**Work to be completed**:
The lines to be copied are those below that contain "intracellular".

Extracted records:
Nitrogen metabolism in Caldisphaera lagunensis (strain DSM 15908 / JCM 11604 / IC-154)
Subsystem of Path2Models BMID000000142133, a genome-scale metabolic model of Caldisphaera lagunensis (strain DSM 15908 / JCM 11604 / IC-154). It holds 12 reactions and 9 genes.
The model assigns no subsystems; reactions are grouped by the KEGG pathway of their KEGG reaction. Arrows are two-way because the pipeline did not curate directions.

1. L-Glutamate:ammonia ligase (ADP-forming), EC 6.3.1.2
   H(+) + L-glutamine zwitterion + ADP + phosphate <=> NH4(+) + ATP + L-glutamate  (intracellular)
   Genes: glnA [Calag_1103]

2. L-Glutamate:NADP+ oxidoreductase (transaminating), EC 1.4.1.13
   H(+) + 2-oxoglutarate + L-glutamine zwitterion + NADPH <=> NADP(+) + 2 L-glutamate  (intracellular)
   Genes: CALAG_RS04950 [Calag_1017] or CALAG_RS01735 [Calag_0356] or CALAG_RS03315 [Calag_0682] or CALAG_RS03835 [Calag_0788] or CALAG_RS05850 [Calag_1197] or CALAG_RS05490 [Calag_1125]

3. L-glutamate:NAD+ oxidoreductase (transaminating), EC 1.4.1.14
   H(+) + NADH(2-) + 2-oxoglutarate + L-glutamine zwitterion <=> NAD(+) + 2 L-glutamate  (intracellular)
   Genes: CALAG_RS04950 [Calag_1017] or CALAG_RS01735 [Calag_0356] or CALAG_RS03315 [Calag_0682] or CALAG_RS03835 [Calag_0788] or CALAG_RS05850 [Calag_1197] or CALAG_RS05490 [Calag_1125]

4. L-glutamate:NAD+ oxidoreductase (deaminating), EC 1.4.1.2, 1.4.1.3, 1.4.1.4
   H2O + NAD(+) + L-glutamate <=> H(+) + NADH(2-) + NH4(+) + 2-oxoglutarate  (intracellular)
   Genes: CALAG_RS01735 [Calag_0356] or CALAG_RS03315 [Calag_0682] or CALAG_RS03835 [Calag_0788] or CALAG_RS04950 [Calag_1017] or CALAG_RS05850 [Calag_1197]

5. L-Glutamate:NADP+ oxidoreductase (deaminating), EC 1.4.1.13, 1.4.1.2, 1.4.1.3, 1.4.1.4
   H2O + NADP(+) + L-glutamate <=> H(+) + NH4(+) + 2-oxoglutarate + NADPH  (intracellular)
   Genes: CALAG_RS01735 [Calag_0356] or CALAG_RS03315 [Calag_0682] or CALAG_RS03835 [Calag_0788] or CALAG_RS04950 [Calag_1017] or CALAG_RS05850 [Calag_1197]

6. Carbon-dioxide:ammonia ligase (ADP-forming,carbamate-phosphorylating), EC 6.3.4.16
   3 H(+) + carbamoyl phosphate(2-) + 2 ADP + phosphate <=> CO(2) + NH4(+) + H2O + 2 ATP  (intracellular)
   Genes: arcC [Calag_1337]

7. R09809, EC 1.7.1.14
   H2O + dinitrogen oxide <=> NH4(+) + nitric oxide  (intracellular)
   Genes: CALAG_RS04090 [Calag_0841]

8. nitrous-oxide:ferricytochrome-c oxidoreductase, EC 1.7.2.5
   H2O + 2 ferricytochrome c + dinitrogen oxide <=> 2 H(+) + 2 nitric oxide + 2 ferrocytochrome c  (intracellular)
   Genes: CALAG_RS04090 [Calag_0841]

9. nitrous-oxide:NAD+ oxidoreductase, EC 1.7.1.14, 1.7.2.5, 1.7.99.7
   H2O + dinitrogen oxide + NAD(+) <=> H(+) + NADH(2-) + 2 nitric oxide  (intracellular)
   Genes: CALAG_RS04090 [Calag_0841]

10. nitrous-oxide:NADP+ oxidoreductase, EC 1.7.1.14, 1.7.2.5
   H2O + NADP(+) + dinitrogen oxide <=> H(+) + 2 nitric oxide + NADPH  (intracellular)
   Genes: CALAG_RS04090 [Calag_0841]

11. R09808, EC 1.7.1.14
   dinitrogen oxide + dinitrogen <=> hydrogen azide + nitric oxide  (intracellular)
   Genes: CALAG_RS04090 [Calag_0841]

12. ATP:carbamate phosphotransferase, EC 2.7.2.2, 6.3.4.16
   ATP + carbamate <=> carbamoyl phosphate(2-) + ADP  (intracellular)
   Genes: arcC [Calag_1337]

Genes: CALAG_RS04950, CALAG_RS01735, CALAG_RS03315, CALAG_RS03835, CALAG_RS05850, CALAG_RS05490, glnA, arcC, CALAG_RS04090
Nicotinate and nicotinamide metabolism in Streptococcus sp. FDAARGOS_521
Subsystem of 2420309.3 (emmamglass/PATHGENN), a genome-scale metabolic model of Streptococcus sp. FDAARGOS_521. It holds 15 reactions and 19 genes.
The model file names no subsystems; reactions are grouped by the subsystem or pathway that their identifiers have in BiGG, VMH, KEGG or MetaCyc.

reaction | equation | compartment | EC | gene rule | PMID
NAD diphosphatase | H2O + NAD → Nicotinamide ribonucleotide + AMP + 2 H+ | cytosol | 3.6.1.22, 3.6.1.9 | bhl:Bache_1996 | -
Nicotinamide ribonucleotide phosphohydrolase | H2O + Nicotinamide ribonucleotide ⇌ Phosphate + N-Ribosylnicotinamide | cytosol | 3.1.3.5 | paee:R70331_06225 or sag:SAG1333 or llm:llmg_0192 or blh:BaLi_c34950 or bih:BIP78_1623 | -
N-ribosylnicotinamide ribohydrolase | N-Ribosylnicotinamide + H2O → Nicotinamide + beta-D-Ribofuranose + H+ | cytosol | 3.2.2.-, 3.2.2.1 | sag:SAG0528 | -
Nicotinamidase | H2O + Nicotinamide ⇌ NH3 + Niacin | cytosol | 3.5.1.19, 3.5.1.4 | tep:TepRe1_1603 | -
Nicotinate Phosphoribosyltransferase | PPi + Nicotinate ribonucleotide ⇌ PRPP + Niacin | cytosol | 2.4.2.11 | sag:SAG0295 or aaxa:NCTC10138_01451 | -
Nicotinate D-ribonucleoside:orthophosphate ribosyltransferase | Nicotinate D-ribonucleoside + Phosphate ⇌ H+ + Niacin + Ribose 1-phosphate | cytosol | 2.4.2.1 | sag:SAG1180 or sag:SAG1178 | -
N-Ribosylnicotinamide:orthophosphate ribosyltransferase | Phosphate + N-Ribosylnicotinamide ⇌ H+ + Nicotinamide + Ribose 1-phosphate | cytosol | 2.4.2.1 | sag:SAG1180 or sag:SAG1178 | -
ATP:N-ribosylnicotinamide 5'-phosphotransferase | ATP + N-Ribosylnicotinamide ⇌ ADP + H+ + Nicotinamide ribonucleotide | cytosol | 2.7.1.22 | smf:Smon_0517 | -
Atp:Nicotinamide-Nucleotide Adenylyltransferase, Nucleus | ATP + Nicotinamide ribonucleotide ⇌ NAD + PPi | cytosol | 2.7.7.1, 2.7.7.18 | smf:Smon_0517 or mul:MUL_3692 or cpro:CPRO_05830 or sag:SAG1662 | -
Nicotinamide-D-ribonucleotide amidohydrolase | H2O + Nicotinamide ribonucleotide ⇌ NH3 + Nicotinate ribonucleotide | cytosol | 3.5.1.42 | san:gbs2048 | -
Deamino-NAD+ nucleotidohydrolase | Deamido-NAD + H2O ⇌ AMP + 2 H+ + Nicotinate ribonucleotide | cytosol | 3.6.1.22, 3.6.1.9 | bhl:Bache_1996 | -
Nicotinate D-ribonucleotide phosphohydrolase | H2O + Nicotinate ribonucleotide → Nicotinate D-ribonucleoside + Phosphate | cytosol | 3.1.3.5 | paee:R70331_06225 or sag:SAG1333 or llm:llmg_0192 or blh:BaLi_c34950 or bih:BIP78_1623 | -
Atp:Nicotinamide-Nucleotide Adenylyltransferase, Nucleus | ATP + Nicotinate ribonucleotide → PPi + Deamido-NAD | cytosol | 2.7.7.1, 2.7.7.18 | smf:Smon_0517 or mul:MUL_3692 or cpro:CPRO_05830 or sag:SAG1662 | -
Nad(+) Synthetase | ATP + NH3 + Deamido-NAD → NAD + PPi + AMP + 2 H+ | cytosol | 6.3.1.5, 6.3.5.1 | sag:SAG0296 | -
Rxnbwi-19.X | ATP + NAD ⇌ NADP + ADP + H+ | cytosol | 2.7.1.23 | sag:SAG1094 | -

--

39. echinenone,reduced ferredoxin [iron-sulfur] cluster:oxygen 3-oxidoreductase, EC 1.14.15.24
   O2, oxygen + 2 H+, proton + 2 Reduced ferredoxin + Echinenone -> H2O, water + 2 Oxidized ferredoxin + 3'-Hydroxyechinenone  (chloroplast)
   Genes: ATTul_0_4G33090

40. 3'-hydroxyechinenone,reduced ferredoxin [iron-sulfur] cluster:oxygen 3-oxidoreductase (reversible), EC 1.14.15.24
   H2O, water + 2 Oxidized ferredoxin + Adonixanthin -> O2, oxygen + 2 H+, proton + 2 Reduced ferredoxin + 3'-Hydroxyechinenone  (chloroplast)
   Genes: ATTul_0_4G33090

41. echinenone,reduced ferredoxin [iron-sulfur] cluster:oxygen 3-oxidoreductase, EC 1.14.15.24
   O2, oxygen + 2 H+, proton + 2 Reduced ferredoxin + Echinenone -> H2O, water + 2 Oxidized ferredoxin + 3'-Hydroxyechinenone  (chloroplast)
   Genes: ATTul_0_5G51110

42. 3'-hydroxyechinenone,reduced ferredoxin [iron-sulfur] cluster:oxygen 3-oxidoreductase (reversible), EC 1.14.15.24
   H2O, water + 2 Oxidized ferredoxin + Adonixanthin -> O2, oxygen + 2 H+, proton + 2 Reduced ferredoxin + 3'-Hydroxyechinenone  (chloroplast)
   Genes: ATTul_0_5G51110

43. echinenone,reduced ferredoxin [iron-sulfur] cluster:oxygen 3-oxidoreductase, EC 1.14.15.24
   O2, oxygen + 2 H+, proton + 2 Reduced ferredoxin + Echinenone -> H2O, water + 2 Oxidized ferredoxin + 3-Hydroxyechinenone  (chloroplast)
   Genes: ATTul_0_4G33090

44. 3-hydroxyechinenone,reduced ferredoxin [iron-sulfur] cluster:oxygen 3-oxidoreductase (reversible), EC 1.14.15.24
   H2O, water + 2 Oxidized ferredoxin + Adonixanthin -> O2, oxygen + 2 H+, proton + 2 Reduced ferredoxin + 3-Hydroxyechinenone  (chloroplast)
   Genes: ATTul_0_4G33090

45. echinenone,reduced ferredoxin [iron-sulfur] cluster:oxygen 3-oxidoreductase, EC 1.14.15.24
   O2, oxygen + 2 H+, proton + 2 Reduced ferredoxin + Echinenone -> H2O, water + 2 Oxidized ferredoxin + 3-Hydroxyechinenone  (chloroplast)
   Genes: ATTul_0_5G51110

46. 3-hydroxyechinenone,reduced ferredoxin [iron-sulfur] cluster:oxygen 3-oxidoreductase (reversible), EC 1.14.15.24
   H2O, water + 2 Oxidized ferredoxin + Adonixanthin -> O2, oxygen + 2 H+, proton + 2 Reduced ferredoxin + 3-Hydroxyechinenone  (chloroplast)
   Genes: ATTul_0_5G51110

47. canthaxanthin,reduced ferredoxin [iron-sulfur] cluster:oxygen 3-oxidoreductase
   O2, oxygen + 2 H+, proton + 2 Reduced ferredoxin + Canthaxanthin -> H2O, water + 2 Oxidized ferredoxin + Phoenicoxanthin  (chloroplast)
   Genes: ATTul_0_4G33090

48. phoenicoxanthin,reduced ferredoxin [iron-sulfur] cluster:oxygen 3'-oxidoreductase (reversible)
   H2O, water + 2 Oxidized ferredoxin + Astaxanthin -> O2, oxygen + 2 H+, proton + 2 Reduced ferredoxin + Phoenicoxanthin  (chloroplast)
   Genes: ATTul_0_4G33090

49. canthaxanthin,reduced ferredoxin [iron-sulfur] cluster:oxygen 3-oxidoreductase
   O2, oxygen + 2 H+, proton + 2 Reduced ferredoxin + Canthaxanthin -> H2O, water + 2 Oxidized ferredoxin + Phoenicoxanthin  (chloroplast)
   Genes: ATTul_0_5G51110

**Result of this task**:
   H(+) + L-glutamine zwitterion + ADP + phosphate <=> NH4(+) + ATP + L-glutamate  (intracellular)
   H(+) + 2-oxoglutarate + L-glutamine zwitterion + NADPH <=> NADP(+) + 2 L-glutamate  (intracellular)
   H(+) + NADH(2-) + 2-oxoglutarate + L-glutamine zwitterion <=> NAD(+) + 2 L-glutamate  (intracellular)
   H2O + NAD(+) + L-glutamate <=> H(+) + NADH(2-) + NH4(+) + 2-oxoglutarate  (intracellular)
   H2O + NADP(+) + L-glutamate <=> H(+) + NH4(+) + 2-oxoglutarate + NADPH  (intracellular)
   3 H(+) + carbamoyl phosphate(2-) + 2 ADP + phosphate <=> CO(2) + NH4(+) + H2O + 2 ATP  (intracellular)
   H2O + dinitrogen oxide <=> NH4(+) + nitric oxide  (intracellular)
   H2O + 2 ferricytochrome c + dinitrogen oxide <=> 2 H(+) + 2 nitric oxide + 2 ferrocytochrome c  (intracellular)
   H2O + dinitrogen oxide + NAD(+) <=> H(+) + NADH(2-) + 2 nitric oxide  (intracellular)
   H2O + NADP(+) + dinitrogen oxide <=> H(+) + 2 nitric oxide + NADPH  (intracellular)
   dinitrogen oxide + dinitrogen <=> hydrogen azide + nitric oxide  (intracellular)
   ATP + carbamate <=> carbamoyl phosphate(2-) + ADP  (intracellular)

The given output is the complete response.